The findings by Crum et al. (2013) using the Stress Mindset Measure tool support the idea that how we think and speak about our stress matters. It is not the stress itself that is linked to negative outcomes, but our perceptions of stress that are most damaging. Rather than saying, “This stress is going to kill me,” try saying, “I am feeling this stress. I will give myself some time to unwind before approaching my next task.” We often respond to our stressors as threats or challenges instead of opportunities to grow or change. Yet when we change our outlook and view stress more positively, we can begin to take back control and handle stressors in healthier ways.

When I shared the topic of my next book with someone, I told them it was about how to stress wisely. Laughing in a doubtful tone, they said, “Can that be done?” Stress is a wicked problem, yet I wholeheartedly believe that there is a way we can all learn how to be well in this unwell world.

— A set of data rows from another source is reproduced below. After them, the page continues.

* Guanosine 3',5'-bis(diphosphate) <=> GDP. Guanosine 3',5'-bis(diphosphate) + H2O <=> GDP + Diphosphate (R00336, EC 3.1.7.2). Catalysed by GTP diphosphokinase / guanosine-3',5'-bis(diphosphate) 3'-diphosphatase: BIZ42_05805.
* GDP <=> GTP. GTP + Pyruvate <=> GDP + Phosphoenolpyruvate (R00430, EC 2.7.1.40). Catalysed by pyruvate kinase: BIZ42_05615.
* Guanine <=> GMP. GMP + Diphosphate <=> Guanine + 5-Phospho-alpha-D-ribose 1-diphosphate (R01229, EC 2.4.2.8). Catalysed by hypoxanthine phosphoribosyltransferase: BIZ42_04435.
* Xanthine <=> Xanthosine 5'-phosphate. Xanthosine 5'-phosphate + Diphosphate <=> Xanthine + 5-Phospho-alpha-D-ribose 1-diphosphate (R02142, EC 2.4.2.8). Catalysed by hypoxanthine phosphoribosyltransferase: BIZ42_04435.
* Xanthosine 5'-phosphate <=> Xanthosine. Xanthosine 5'-phosphate + H2O <=> Xanthosine + Orthophosphate (R02719, EC 3.1.3.5). Catalysed by 5'-nucleotidase: BIZ42_02620; 5'/3'-nucleotidase: BIZ42_16580.
* dGTP <=> dGMP. dGTP + H2O <=> dGMP + Diphosphate (R01855, EC 3.6.1.-). Catalysed by XTP/dITP diphosphohydrolase: BIZ42_05835.
* Deoxyguanosine <=> dGMP. dGMP + H2O <=> Deoxyguanosine + Orthophosphate (R01968, EC 3.1.3.5). Catalysed by 5'-nucleotidase: BIZ42_02620; 5'/3'-nucleotidase: BIZ42_16580.
* Dihydrofolate <=> Folate. Dihydrofolate + NAD+ <=> Folate + NADH + H+ (R02235, EC 1.5.1.3). Catalysed by dihydrofolate reductase: BIZ42_12635.
* Folate <=> Tetrahydrofolate. Tetrahydrofolate + 2 NAD+ <=> Folate + 2 NADH + 2 H+ (R00937, EC 1.5.1.3). Catalysed by dihydrofolate reductase: BIZ42_12635.
* Tetrahydrofolate <=> 10-Formyltetrahydrofolate. 10-Formyltetrahydrofolate + H2O <=> Formate + Tetrahydrofolate (R00944, EC 3.5.1.10). Catalysed by formyltetrahydrofolate deformylase: BIZ42_10500.
* Folinic acid <=> 5,10-Methenyltetrahydrofolate. ATP + Folinic acid + H+ <=> ADP + Orthophosphate + 5,10-Methenyltetrahydrofolate (R02301, EC 6.3.3.2). Catalysed by 5-formyltetrahydrofolate cyclo-ligase: BIZ42_05885.
* Tetrahydrofolate <=> 10-Formyltetrahydrofolate. L-Methionyl-tRNA + 10-Formyltetrahydrofolate <=> Tetrahydrofolate + N-Formylmethionyl-tRNA (R03940, EC 2.1.2.9). Catalysed by methionyl-tRNA formyltransferase: BIZ42_07460.
* Tetrahydrofolate <=> 5,10-Methenyltetrahydrofolate. 5'-Phosphoribosylglycinamide + 5,10-Methenyltetrahydrofolate + H2O <=> 5'-Phosphoribosyl-N-formylglycinamide + Tetrahydrofolate (R04326, EC 2.1.2.2). Catalysed by phosphoribosylglycinamide formyltransferase 1: BIZ42_14165.

This pathway is Metabolic pathways - Stenotrophomonas sp. LM091.
KEGG pathway slm01100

Stress permeates every aspect of our lives. We will never be able to outthink stress or run far enough away from it, nor should we want to. Stress does not have to be the enemy we often make it out to be. By shifting our mindset and learning how to productively and effectively work with it, we can make stress our ally. The story we tell ourselves about our stress matters. How we think about stress matters. Reframing and shifting how you perceive your stress and coexist with your stressors can be transformational for how you live your life and even your biology!

References

Crum, A. J., Salovey, P., & Achor, S. (2013). Rethinking stress: the role of mindsets in determining the stress response. Journal of Personality and Social Psychology, 104(4), 716–733. https://doi.org/10.1037/a0031201

Hanley-Dafoe, R. (2023). Stress wisely: How to be well in an unwell world. Page Two.

McGonigal, K. (2016). The upside of stress: Why stress is good for you and how to get good at it. Penguin Random House.